The problem:
Copy each line of the records below that mentions the word "ligase".

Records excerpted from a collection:

# D-Amino acid metabolism - Streptococcus equi subsp. equi 4047
KEGG pathway seu00470
Organism: Streptococcus equi subsp. equi 4047 (Prokaryotes > Bacteria > Bacilli > Streptococcus)
Class: Metabolism > Metabolism of other amino acids

Reactions
  L-Alanine <=> D-Alanine (R00401, EC 5.1.1.1). Catalysed by alanine racemase: SEQ_0437.
  D-Alanine => D-Alanyl-D-alanine. ATP + 2 D-Alanine <=> ADP + Orthophosphate + D-Alanyl-D-alanine (R01150, EC 6.3.2.4). Catalysed by D-alanine-D-alanine ligase: SEQ_0662.
  D-Alanine => O-D-Alanyl-poly(ribitol phosphate). ATP + D-Alanine + Poly(ribitol phosphate) <=> AMP + Diphosphate + O-D-Alanyl-poly(ribitol phosphate) (R02718, EC 6.1.1.13). Catalysed by D-alanine--poly(phosphoribitol) ligase subunit 1: SEQ_1453; D-alanine--poly(phosphoribitol) ligase subunit 2: SEQ_1451.
  D-Glutamate => UDP-N-acetylmuramoyl-L-alanyl-D-glutamate. ATP + UDP-N-acetylmuramoyl-L-alanine + D-Glutamate <=> ADP + Orthophosphate + UDP-N-acetylmuramoyl-L-alanyl-D-glutamate (R02783, EC 6.3.2.9). Catalysed by UDP-N-acetylmuramoylalanine--D-glutamate ligase: SEQ_0617.
  L-Glutamate <=> D-Glutamate (R00260, EC 5.1.1.3). Catalysed by glutamate racemase: SEQ_1868.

Written solution:
  D-Alanine => D-Alanyl-D-alanine. ATP + 2 D-Alanine <=> ADP + Orthophosphate + D-Alanyl-D-alanine (R01150, EC 6.3.2.4). Catalysed by D-alanine-D-alanine ligase: SEQ_0662.
  D-Alanine => O-D-Alanyl-poly(ribitol phosphate). ATP + D-Alanine + Poly(ribitol phosphate) <=> AMP + Diphosphate + O-D-Alanyl-poly(ribitol phosphate) (R02718, EC 6.1.1.13). Catalysed by D-alanine--poly(phosphoribitol) ligase subunit 1: SEQ_1453; D-alanine--poly(phosphoribitol) ligase subunit 2: SEQ_1451.
  D-Glutamate => UDP-N-acetylmuramoyl-L-alanyl-D-glutamate. ATP + UDP-N-acetylmuramoyl-L-alanine + D-Glutamate <=> ADP + Orthophosphate + UDP-N-acetylmuramoyl-L-alanyl-D-glutamate (R02783, EC 6.3.2.9). Catalysed by UDP-N-acetylmuramoylalanine--D-glutamate ligase: SEQ_0617.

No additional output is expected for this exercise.